Les médecins italiens se souviennent de la nuit qui a déclenché le premier isolement en Europe

Il y a un an, Laura Ricevoti et Annalisa Malara, deux médecins de l'hôpital de Codagno, en Italie, ont découvert que quelque chose de différent se passait avec un patient en soins intensifs. Leur décision de traiter cette affaire a entraîné une situation d'urgence nationale, puisqu'ils ont identifié le premier cas [...]
Il y a un an, Laura Ricevoti et Annalisa Malara, deux médecins de l'hôpital de Codagno, en Italie, ont découvert que quelque chose de différent se passait avec un patient en soins intensifs.
Leur décision de traiter cette affaire a entraîné une situation d'urgence nationale, puisqu'ils ont identifié le premier cas de Coronavirus dans ce domaine, ce qui a par la suite déclenché le premier isolement en Europe.

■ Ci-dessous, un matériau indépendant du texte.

superpathway of L-phenylalanine and L-tyrosine biosynthesis

Organism: Brassica rapa FPsc
Source: Brapa_FPscCyc table of 20180702 (computationally predicted pathway/genome database)

Reactions in order:
[L-phenylalanine biosynthesis II]
1. chorismate => prephenate (EC 5.4.99.5; CHORISMATEMUT-RXN)
   enzyme: chorismate mutase, encoded by Brara.B00384, Brara.F03097, Brara.G02483, Brara.G02869, Brara.I00338
2. prephenate + L-glutamate <=> L-arogenate + 2-oxoglutarate (EC 2.6.1.79; PREPHENATE-TRANSAMINE-RXN)
   enzyme: prephenate aminotransferase, encoded by Brara.D01315, Brara.I04594
3. H+ + L-arogenate => CO2 + H2O + L-phenylalanine (EC 4.2.1.91; CARBOXYCYCLOHEXADIENYL-DEHYDRATASE-RXN)
   enzyme: arogenate dehydratase, encoded by Brara.B00983, Brara.C03221, Brara.D01664, Brara.E03187, Brara.F00790, Brara.F01955, Brara.H02691, Brara.I05315, Brara.I05316, Brara.J01460
[L-tyrosine biosynthesis II]
4. L-arogenate + NADP+ => L-tyrosine + CO2 + NADPH (EC 1.3.1.78; RXN-5682)
   enzyme: arogenate dehydrogenase, encoded by Brara.C02237, Brara.I04916
   follows step 2

Genes (19): Brara.B00384, Brara.F03097, Brara.G02483, Brara.G02869, Brara.I00338, Brara.D01315, Brara.I04594, Brara.B00983, Brara.C03221, Brara.D01664, Brara.E03187, Brara.F00790, Brara.F01955, Brara.H02691, Brara.I05315, Brara.I05316, Brara.J01460, Brara.C02237, Brara.I04916

Identifier: PWY-3481
Pathway class: Amino Acid Biosynthesis
Sub-pathways: L-phenylalanine biosynthesis II; L-tyrosine biosynthesis II
Evidence in the reference record: computational

Summary (from the reference record of this pathway):
The three aromatic amino acids tryptophan, tyrosine, and phenylalanine are all derived from a common precursor chorismate. In tyrosine and phenylalanine biosynthesis, chorismate is first converted to an intermediate prephenate. There are two possible routes to synthesize phenylalanine or tyrosine from the intermediate prephenate: 1) via arogenate by the activity of prephenate aminotransferase, illustrated here, or 2) via phenylpyruvate by the activity of prephenate dehydratase for phenylalanine synthesis, or via hydroxyphenylpyruvate by the activity of prephenate dehydrogenase for tyrosine synthesis. The latter route has been confirmed in many microorganisms including E.coli and yeast. In fact, the two alternative routes have been reported co-exist in microorganisms. However, compiling evidence suggests that many plants may only employ the arogenate route for phenylalanine and tyrosine synthesis. There is so far no sound evidence support the other route in plants.
Histidine metabolism in unclassified Phascolarctobacterium (metagenomic species pangenome msp_2015)
Subsystem of Gut microbiome atlas model msp_2015, a genome-scale metabolic model of unclassified Phascolarctobacterium (metagenomic species pangenome msp_2015). It holds 3 reactions.
The model file names no subsystems; reactions are grouped by the subsystem or pathway that their identifiers have in BiGG, VMH, KEGG or MetaCyc.

1. 1-(5-Phospho-D-ribosyl)-ATP:pyrophosphate phosphoribosyl-transferase, EC 2.4.2.17
   ATP + PRPP → PPi + Phosphoribosyl-ATP  (cytosol)

2. L-Histidinol-phosphate phosphohydrolase, EC 3.1.3.15
   H2O + L-histidinol-phosphate → Phosphate + H+ + L-Histidinol  (cytosol)

3. 5-Amino-2-oxopentanoate:2-oxoglutarate aminotransferase, EC 2.6.1.9
   2-Oxoglutarate + L-histidinol-phosphate ⇌ L-Glutamate + imidazole acetol-phosphate  (cytosol)
Lus10004070.g, Lus10004071.g, Lus10004077.g, Lus10004079.g, Lus10004088.g, Lus10004098.g, Lus10004099.g, Lus10004102.g, Lus10004106.g, Lus10004113.g, Lus10004121.g, Lus10004124.g, Lus10004130.g, Lus10004131.g, Lus10004133.g, Lus10004138.g, Lus10004145.g, Lus10004146.g, Lus10004158.g, Lus10004159.g, Lus10004171.g, Lus10004172.g, Lus10004176.g, Lus10004179.g, Lus10004183.g,
Lus10004187.g, Lus10004190.g, Lus10004193.g, Lus10004195.g, Lus10004201.g, Lus10004204.g, Lus10004207.g, Lus10004212.g, Lus10004216.g, Lus10004218.g, Lus10004221.g, Lus10004225.g, Lus10004226.g, Lus10004228.g, Lus10004241.g, Lus10004244.g, Lus10004245.g, Lus10004248.g, Lus10004249.g, Lus10004256.g, Lus10004260.g, Lus10004266.g, Lus10004269.g, Lus10004270.g, Lus10004276.g,
Lus10004278.g, Lus10004286.g, Lus10004312.g, Lus10004320.g, Lus10004325.g, Lus10004330.g, Lus10004336.g, Lus10004340.g, Lus10004346.g, Lus10004350.g, Lus10004357.g, Lus10004378.g, Lus10004396.g, Lus10004400.g, Lus10004401.g, Lus10004403.g, Lus10004405.g, Lus10004442.g, Lus10004451.g, Lus10004463.g, Lus10004464.g, Lus10004466.g, Lus10004472.g, Lus10004474.g, Lus10004477.g,
Lus10004482.g, Lus10004483.g, Lus10004489.g, Lus10004501.g, Lus10004503.g, Lus10004507.g, Lus10004533.g, Lus10004535.g, Lus10004537.g, Lus10004538.g, Lus10004539.g, Lus10004547.g, Lus10004549.g, Lus10004553.g, Lus10004572.g, Lus10004574.g, Lus10004577.g, Lus10004580.g, Lus10004581.g, Lus10004592.g, Lus10004594.g, Lus10004599.g, Lus10004604.g, Lus10004607.g, Lus10004610.g,
Lus10004612.g, Lus10004615.g, Lus10004619.g, Lus10004620.g, Lus10004621.g, Lus10004622.g, Lus10004624.g, Lus10004626.g, Lus10004631.g, Lus10004641.g, Lus10004642.g, Lus10004643.g, Lus10004648.g, Lus10004654.g, Lus10004660.g, Lus10004687.g, Lus10004690.g, Lus10004693.g, Lus10004694.g, Lus10004701.g, Lus10004703.g, Lus10004705.g, Lus10004708.g, Lus10004716.g, Lus10004729.g,
Lus10004731.g, Lus10004736.g, Lus10004740.g, Lus10004743.g, Lus10004744.g, Lus10004747.g, Lus10004749.g, Lus10004750.g, Lus10004751.g, Lus10004762.g, Lus10004763.g, Lus10004764.g, Lus10004766.g, Lus10004768.g, Lus10004777.g, Lus10004796.g, Lus10004804.g, Lus10004807.g, Lus10004814.g, Lus10004860.g, Lus10004861.g, Lus10004866.g, Lus10004867.g, Lus10004869.g, Lus10004873.g,
Lus10004874.g, Lus10004879.g, Lus10004889.g, Lus10004890.g, Lus10004917.g, Lus10004919.g, Lus10004922.g, Lus10004928.g, Lus10004931.g, Lus10004932.g, Lus10004933.g, Lus10004934.g, Lus10004945.g, Lus10004959.g, Lus10004963.g, Lus10004965.g, Lus10004966.g, Lus10004973.g, Lus10004974.g, Lus10004977.g, Lus10004981.g, Lus10004987.g, Lus10005010.g, Lus10005011.g, Lus10005014.g,
Lus10005018.g, Lus10005033.g, Lus10005037.g, Lus10005038.g, Lus10005039.g, Lus10005046.g, Lus10005048.g, Lus10005055.g, Lus10005056.g, Lus10005065.g, Lus10005066.g, Lus10005069.g, Lus10005071.g, Lus10005072.g, Lus10005077.g, Lus10005078.g, Lus10005088.g, Lus10005094.g, Lus10005104.g, Lus10005107.g, Lus10005110.g, Lus10005112.g, Lus10005114.g, Lus10005116.g, Lus10005118.g,
Lus10005124.g, Lus10005128.g, Lus10005143.g, Lus10005152.g, Lus10005154.g, Lus10005157.g, Lus10005165.g, Lus10005166.g, Lus10005168.g, Lus10005169.g, Lus10005171.g, Lus10005175.g, Lus10005185.g, Lus10005187.g, Lus10005189.g, Lus10005195.g, Lus10005198.g, Lus10005199.g, Lus10005207.g, Lus10005210.g, Lus10005211.g, Lus10005212.g, Lus10005226.g, Lus10005228.g, Lus10005231.g,
Lus10005242.g, Lus10005253.g, Lus10005258.g, Lus10005259.g, Lus10005274.g, Lus10005276.g, Lus10005278.g, Lus10005279.g, Lus10005289.g, Lus10005290.g, Lus10005295.g, Lus10005296.g, Lus10005297.g, Lus10005316.g, Lus10005333.g, Lus10005334.g, Lus10005335.g, Lus10005339.g, Lus10005342.g, Lus10005344.g, Lus10005351.g, Lus10005352.g, Lus10005356.g, Lus10005357.g, Lus10005362.g,
Lus10005363.g, Lus10005364.g, Lus10005365.g, Lus10005366.g, Lus10005369.g, Lus10005377.g, Lus10005379.g, Lus10005384.g, Lus10005394.g, Lus10005400.g, Lus10005403.g, Lus10005404.g, Lus10005408.g, Lus10005411.g, Lus10005416.g, Lus10005419.g, Lus10005421.g, Lus10005427.g, Lus10005429.g, Lus10005430.g, Lus10005434.g, Lus10005435.g, Lus10005436.g, Lus10005444.g, Lus10005450.g,
Lus10005451.g, Lus10005456.g, Lus10005460.g, Lus10005462.g, Lus10005464.g, Lus10005487.g, Lus10005488.g, Lus10005489.g, Lus10005491.g, Lus10005497.g, Lus10005498.g, Lus10005501.g, Lus10005508.g, Lus10005519.g, Lus10005520.g, Lus10005526.g, Lus10005531.g, Lus10005537.g, Lus10005538.g, Lus10005542.g, Lus10005544.g, Lus10005554.g, Lus10005555.g, Lus10005556.g, Lus10005561.g,
Lus10005563.g, Lus10005568.g, Lus10005572.g, Lus10005575.g, Lus10005579.g, Lus10005586.g, Lus10005587.g, Lus10005591.g, Lus10005593.g, Lus10005597.g, Lus10005618.g, Lus10005628.g, Lus10005629.g, Lus10005636.g, Lus10005641.g, Lus10005645.g, Lus10005646.g, Lus10005649.g, Lus10005653.g, Lus10005654.g, Lus10005664.g, Lus10005667.g, Lus10005671.g, Lus10005676.g, Lus10005678.g,
Lus10005683.g, Lus10005690.g, Lus10005691.g, Lus10005692.g, Lus10005700.g, Lus10005701.g, Lus10005702.g, Lus10005703.g, Lus10005704.g, Lus10005707.g, Lus10005715.g, Lus10005719.g, Lus10005720.g, Lus10005724.g, Lus10005739.g, Lus10005742.g, Lus10005743.g, Lus10005754.g, Lus10005755.g, Lus10005764.g, Lus10005766.g, Lus10005768.g, Lus10005778.g, Lus10005798.g, Lus10005800.g,
Lus10005801.g, Lus10005809.g, Lus10005816.g, Lus10005817.g, Lus10005818.g, Lus10005821.g, Lus10005848.g, Lus10005853.g, Lus10005875.g, Lus10005880.g, Lus10005894.g, Lus10005900.g, Lus10005902.g, Lus10005904.g, Lus10005911.g, Lus10005912.g, Lus10005915.g, Lus10005920.g, Lus10005938.g, Lus10005952.g, Lus10005954.g, Lus10005966.g, Lus10005967.g, Lus10005980.g, Lus10005985.g,
Lus10005989.g, Lus10005990.g, Lus10005991.g, Lus10005994.g, Lus10005996.g, Lus10005999.g, Lus10006002.g, Lus10006004.g, Lus10006007.g, Lus10006017.g, Lus10006019.g, Lus10006024.g, Lus10006028.g, Lus10006043.g, Lus10006047.g, Lus10006049.g, Lus10006050.g, Lus10006054.g, Lus10006058.g, Lus10006059.g, Lus10006066.g, Lus10006067.g, Lus10006069.g, Lus10006076.g, Lus10006083.g,
Lus10006089.g, Lus10006091.g, Lus10006095.g, Lus10006101.g, Lus10006107.g, Lus10006109.g, Lus10006110.g, Lus10006111.g, Lus10006131.g, Lus10006147.g, Lus10006162.g, Lus10006169.g, Lus10006172.g, Lus10006173.g, Lus10006176.g, Lus10006177.g, Lus10006182.g, Lus10006186.g, Lus10006188.g, Lus10006191.g, Lus10006195.g, Lus10006205.g, Lus10006209.g, Lus10006224.g, Lus10006225.g,
Lus10006227.g, Lus10006229.g, Lus10006233.g, Lus10006236.g, Lus10006237.g, Lus10006238.g, Lus10006239.g, Lus10006251.g, Lus10006271.g, Lus10006278.g, Lus10006279.g, Lus10006288.g, Lus10006295.g, Lus10006297.g, Lus10006304.g, Lus10006312.g, Lus10006313.g, Lus10006314.g, Lus10006321.g, Lus10006332.g, Lus10006334.g, Lus10006344.g, Lus10006345.g, Lus10006347.g, Lus10006354.g,
Lus10006358.g, Lus10006361.g, Lus10006365.g, Lus10006367.g, Lus10006377.g, Lus10006381.g, Lus10006384.g, Lus10006385.g, Lus10006391.g, Lus10006392.g, Lus10006403.g, Lus10006404.g, Lus10006413.g, Lus10006416.g, Lus10006425.g, Lus10006428.g, Lus10006432.g, Lus10006434.g, Lus10006436.g, Lus10006439.g, Lus10006443.g, Lus10006450.g, Lus10006453.g, Lus10006455.g, Lus10006466.g,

Un homme de 38 ans en bonne santé, connu sous le nom de Mattia, son prénom, ou “patient a”, est allé dans un monde avec une forte fièvre, toux et problèmes respiratoires.

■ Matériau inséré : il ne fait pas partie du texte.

Organism: Mycolicibacterium hippocampi. Proteins placed by automatic annotation (unreviewed entries).

Sub-pathway: L-leucine from 3-methyl-2-oxobutanoate
Step 1 of 4: 2-isopropylmalate synthase (EC 2.3.3.13). Genes: leuA (MHIP_04040, A0A7I9ZFX3), leuA (HLY00_559, A0A850PMP4)
  3-methyl-2-oxobutanoate + acetyl-CoA + H2O = (2S)-2-isopropylmalate + CoA + H(+) [RHEA:21524]
Step 2 of 4: 3-isopropylmalate dehydratase (EC 4.2.1.33). Genes: leuD (MHIP_29150, A0A7I9ZN24), leuC (MHIP_29140, A0A7I9ZN28), leuC (HLY00_3056, A0A850PUH0), leuD (HLY00_3057, A0A850Q165)
  (2R,3S)-3-isopropylmalate = (2S)-2-isopropylmalate [RHEA:32287]
Step 3 of 4: 3-isopropylmalate dehydrogenase (EC 1.1.1.85). Genes: leuB (MHIP_29080, A0A7I9ZN77), leuB (HLY00_3050, A0A850PZV8)
  (2R,3S)-3-isopropylmalate + NAD(+) = 4-methyl-2-oxopentanoate + CO2 + NADH [RHEA:32271]
Step 4 of 4: branched-chain-amino-acid transaminase (EC 2.6.1.42). Genes: HLY00_1736 (A0A850PMB3)
  L-leucine + 2-oxoglutarate = 4-methyl-2-oxopentanoate + L-glutamate [RHEA:18321]
  L-valine + 2-oxoglutarate = 3-methyl-2-oxobutanoate + L-glutamate [RHEA:24813]
  L-isoleucine + 2-oxoglutarate = (S)-3-methyl-2-oxopentanoate + L-glutamate [RHEA:24801]
Step 4 of 4: branched-chain-amino-acid transaminase (EC 2.6.1.42). Genes: ilvE (MHIP_43540, A0A7I9ZS49)
  L-isoleucine + 2-oxoglutarate = (S)-3-methyl-2-oxopentanoate + L-glutamate [RHEA:24801]
  L-leucine + 2-oxoglutarate = 4-methyl-2-oxopentanoate + L-glutamate [RHEA:18321]
  L-valine + 2-oxoglutarate = 3-methyl-2-oxobutanoate + L-glutamate [RHEA:24813]

Pathway: L-leucine biosynthesis (amino-acid biosynthesis) in Mycolicibacterium hippocampi.
L-leucine biosynthesis in Stutzerimonas degradans

Class: Amino-acid biosynthesis. Proteins placed by automatic annotation (unreviewed entries).

Sub-pathway: L-leucine from 3-methyl-2-oxobutanoate
Step 1 of 4: 2-isopropylmalate synthase (EC 2.3.3.13). Genes: leuA (CXK95_11095, A0A8E2QCL2), leuA (CXK95_00180, A0A8E2QFA1)
  3-methyl-2-oxobutanoate + acetyl-CoA + H2O = (2S)-2-isopropylmalate + CoA + H(+) [RHEA:21524]
Step 2 of 4: 3-isopropylmalate dehydratase (EC 4.2.1.33). Genes: leuD (CXK95_10475, A0A8E2QDH2), leuC (CXK95_10480, A0A8E2QDJ0), leuC (CXK95_08375, A0A8E2QEC2), leuD (CXK95_08370, A0A8E2U4I3)
  (2R,3S)-3-isopropylmalate = (2S)-2-isopropylmalate [RHEA:32287]
Step 3 of 4: 3-isopropylmalate dehydrogenase (EC 1.1.1.85). Genes: leuB (CXK95_10470, A0A8E2QEC1)
  (2R,3S)-3-isopropylmalate + NAD(+) = 4-methyl-2-oxopentanoate + CO2 + NADH [RHEA:32271]
Step 4 of 4: branched-chain-amino-acid transaminase (EC 2.6.1.42). Genes: ilvE (CXK95_05905, A0A1S8F2W3)
  L-valine + 2-oxoglutarate = 3-methyl-2-oxobutanoate + L-glutamate [RHEA:24813]
  L-leucine + 2-oxoglutarate = 4-methyl-2-oxopentanoate + L-glutamate [RHEA:18321]
  L-isoleucine + 2-oxoglutarate = (S)-3-methyl-2-oxopentanoate + L-glutamate [RHEA:24801]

Le 18 février 2020, il avait refusé de mentir à l'hôpital, alors il n'avait reçu que des antibiotiques et était rentré chez lui.
Plus tard dans la journée, il est revenu à une position plus sérieuse et a commencé l'oxygénothérapie.

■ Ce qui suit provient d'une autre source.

Organism: Corchorus olitorius. Proteins placed by automatic annotation (unreviewed entries).

Sub-pathway: L-leucine from 3-methyl-2-oxobutanoate
Step 1 of 4: 2-isopropylmalate synthase (EC 2.3.3.13). Genes: COLO4_24385 (A0A1R3IAL1)
  3-methyl-2-oxobutanoate + acetyl-CoA + H2O = (2S)-2-isopropylmalate + CoA + H(+) [RHEA:21524]
Step 3 of 4: 3-isopropylmalate dehydrogenase (EC 1.1.1.85). Genes: COLO4_10077 (A0A1R3KA54)
  (2R,3S)-3-isopropylmalate + NAD(+) = 4-methyl-2-oxopentanoate + CO2 + NADH [RHEA:32271]

Not placed at a step:
Other members. Genes: COLO4_15976 (A0A1R3JKE9)

Pathway: L-leucine biosynthesis (amino-acid biosynthesis) in Corchorus olitorius.
L-leucine biosynthesis in Zhihengliuella halotolerans

Class: Amino-acid biosynthesis. Proteins placed by automatic annotation (unreviewed entries).

Sub-pathway: L-leucine from 3-methyl-2-oxobutanoate
Step 1 of 4: 2-isopropylmalate synthase (EC 2.3.3.13). Genes: leuA (EV380_0938, A0A4Q8ACX7), leuA (EV380_2389, A0A4Q8AGA8)
  3-methyl-2-oxobutanoate + acetyl-CoA + H2O = (2S)-2-isopropylmalate + CoA + H(+) [RHEA:21524]
Step 2 of 4: 3-isopropylmalate dehydratase (EC 4.2.1.33). Genes: leuD (EV380_1149, A0A4Q8ABT0), leuC (EV380_1150, A0A4Q8ADG8)
  (2R,3S)-3-isopropylmalate = (2S)-2-isopropylmalate [RHEA:32287]
Step 3 of 4: 3-isopropylmalate dehydrogenase (EC 1.1.1.85). Genes: leuB (EV380_1170, A0A4V2G9U5)
  (2R,3S)-3-isopropylmalate + NAD(+) = 4-methyl-2-oxopentanoate + CO2 + NADH [RHEA:32271]
Step 4 of 4: branched-chain-amino-acid transaminase (EC 2.6.1.42). Genes: EV380_1169 (A0A4Q8AD76)
  L-valine + 2-oxoglutarate = 3-methyl-2-oxobutanoate + L-glutamate [RHEA:24813]
  L-leucine + 2-oxoglutarate = 4-methyl-2-oxopentanoate + L-glutamate [RHEA:18321]
  L-isoleucine + 2-oxoglutarate = (S)-3-methyl-2-oxopentanoate + L-glutamate [RHEA:24801]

Deux jours plus tard, la femme de Mattias a dit aux médecins qu'il y a quelques semaines, il dînait avec des collègues chinois.
Mais Mattia ne satisfaisait pas aux critères pour les tests obligatoires pour les coronaires, parce qu'elle n'était pas personnellement en Chine.
J'ai dû expliquer plusieurs fois pourquoi je voulais être testé pour le coronaire”, Malara, 39.
“Le projet Malara et moi avons décidé de rompre le protocole”, rappelle Ricevati.
Ils ont pris le test et envoyé des échantillons à Milan.
À 9 h 30, le téléphone a été entendu. Le test était positif.
On ne pouvait pas le croire. Nous pensions que c'était un problème très lointain avec la Chine, mais il était là avec nous, et pas seulement le 20 février, mais peut-être même plus tôt, a dit Ricevoti, 44 ans.
Dans les jours à venir, Cogodno, une ville de 15 000 habitants, a été renvoyée à “, dont le siège est “, la première zone rouge” isolée en Europe.
Au départ, j'espérais que le virus serait limité à quelques”, a dit Malara.
Mais après quelques heures, beaucoup de personnes sont venues aux urgences avec les mêmes symptômes, et après quelques jours, il était clair que le virus s'était propagé à la population”.
Depuis, 95 000 personnes sont mortes en Italie de la maladie de COVID-19, ce qui fait des coronaires le chiffre le plus élevé d'Europe après la Grande-Bretagne et le septième sur la liste mondiale.
Les deux femmes traitent encore des patients atteints de COVID-19.
Voilà notre mission. On ne peut pas se retirer.
De jour en jour, nous avançons, nous faisons face aux difficultés et aux changements qui viennent avec la vie... il faut une grande puissance physique et mentale”, dit-elle entre autres.